## DIRECTIONS
Where does the word "catalyst" occur in the entries below? Copy every line that has it.

[Items listed in a dataset]
┌──

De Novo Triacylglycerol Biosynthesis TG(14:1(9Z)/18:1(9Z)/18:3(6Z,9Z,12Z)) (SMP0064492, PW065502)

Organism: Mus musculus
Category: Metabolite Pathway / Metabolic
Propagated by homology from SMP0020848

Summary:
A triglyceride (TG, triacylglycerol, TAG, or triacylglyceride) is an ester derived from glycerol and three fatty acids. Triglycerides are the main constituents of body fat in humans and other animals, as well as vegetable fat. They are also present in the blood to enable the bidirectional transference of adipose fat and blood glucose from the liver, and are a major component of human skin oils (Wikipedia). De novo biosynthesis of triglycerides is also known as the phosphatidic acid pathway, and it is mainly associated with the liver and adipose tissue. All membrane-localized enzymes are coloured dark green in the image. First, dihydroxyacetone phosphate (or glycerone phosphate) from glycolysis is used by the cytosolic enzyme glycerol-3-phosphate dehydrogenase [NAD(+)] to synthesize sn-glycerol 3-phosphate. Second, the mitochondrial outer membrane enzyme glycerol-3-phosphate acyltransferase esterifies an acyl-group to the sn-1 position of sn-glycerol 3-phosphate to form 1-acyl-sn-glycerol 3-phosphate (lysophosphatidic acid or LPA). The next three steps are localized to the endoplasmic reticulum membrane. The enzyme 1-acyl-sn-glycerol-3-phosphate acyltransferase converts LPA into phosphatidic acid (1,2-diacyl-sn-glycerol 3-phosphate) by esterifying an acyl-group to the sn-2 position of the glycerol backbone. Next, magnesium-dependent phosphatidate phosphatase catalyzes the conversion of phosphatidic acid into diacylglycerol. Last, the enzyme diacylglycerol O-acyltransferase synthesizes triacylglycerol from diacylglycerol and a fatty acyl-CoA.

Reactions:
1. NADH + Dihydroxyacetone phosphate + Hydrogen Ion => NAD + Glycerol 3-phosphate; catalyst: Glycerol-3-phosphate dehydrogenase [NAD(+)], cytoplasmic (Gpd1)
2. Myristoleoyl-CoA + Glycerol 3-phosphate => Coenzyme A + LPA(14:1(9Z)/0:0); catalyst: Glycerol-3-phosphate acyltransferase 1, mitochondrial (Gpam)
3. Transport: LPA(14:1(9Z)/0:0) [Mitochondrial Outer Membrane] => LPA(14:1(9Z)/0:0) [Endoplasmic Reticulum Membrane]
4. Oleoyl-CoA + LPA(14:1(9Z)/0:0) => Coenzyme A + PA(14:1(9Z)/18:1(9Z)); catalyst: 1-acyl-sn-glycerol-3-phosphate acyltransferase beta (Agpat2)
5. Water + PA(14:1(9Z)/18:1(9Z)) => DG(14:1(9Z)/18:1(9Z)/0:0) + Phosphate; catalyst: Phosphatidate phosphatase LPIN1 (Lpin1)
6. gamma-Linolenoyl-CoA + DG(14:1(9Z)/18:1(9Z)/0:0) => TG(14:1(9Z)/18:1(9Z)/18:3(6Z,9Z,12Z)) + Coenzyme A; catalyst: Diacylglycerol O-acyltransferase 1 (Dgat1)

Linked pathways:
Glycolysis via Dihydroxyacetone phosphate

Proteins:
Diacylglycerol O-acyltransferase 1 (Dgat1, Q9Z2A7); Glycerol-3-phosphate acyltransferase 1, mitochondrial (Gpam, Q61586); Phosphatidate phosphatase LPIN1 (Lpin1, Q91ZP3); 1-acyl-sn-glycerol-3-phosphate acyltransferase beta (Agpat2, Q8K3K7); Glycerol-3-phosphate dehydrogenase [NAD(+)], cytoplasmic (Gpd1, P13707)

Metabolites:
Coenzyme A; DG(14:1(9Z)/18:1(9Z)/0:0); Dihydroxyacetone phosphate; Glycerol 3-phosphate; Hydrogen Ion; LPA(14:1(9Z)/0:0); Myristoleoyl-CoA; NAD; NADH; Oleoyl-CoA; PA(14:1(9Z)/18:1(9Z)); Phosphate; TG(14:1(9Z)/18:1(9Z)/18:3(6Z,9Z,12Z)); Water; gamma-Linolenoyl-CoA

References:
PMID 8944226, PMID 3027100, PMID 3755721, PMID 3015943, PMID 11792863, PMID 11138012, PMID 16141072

└──

## RESPONSE
1. NADH + Dihydroxyacetone phosphate + Hydrogen Ion => NAD + Glycerol 3-phosphate; catalyst: Glycerol-3-phosphate dehydrogenase [NAD(+)], cytoplasmic (Gpd1)
2. Myristoleoyl-CoA + Glycerol 3-phosphate => Coenzyme A + LPA(14:1(9Z)/0:0); catalyst: Glycerol-3-phosphate acyltransferase 1, mitochondrial (Gpam)
4. Oleoyl-CoA + LPA(14:1(9Z)/0:0) => Coenzyme A + PA(14:1(9Z)/18:1(9Z)); catalyst: 1-acyl-sn-glycerol-3-phosphate acyltransferase beta (Agpat2)
5. Water + PA(14:1(9Z)/18:1(9Z)) => DG(14:1(9Z)/18:1(9Z)/0:0) + Phosphate; catalyst: Phosphatidate phosphatase LPIN1 (Lpin1)
6. gamma-Linolenoyl-CoA + DG(14:1(9Z)/18:1(9Z)/0:0) => TG(14:1(9Z)/18:1(9Z)/18:3(6Z,9Z,12Z)) + Coenzyme A; catalyst: Diacylglycerol O-acyltransferase 1 (Dgat1)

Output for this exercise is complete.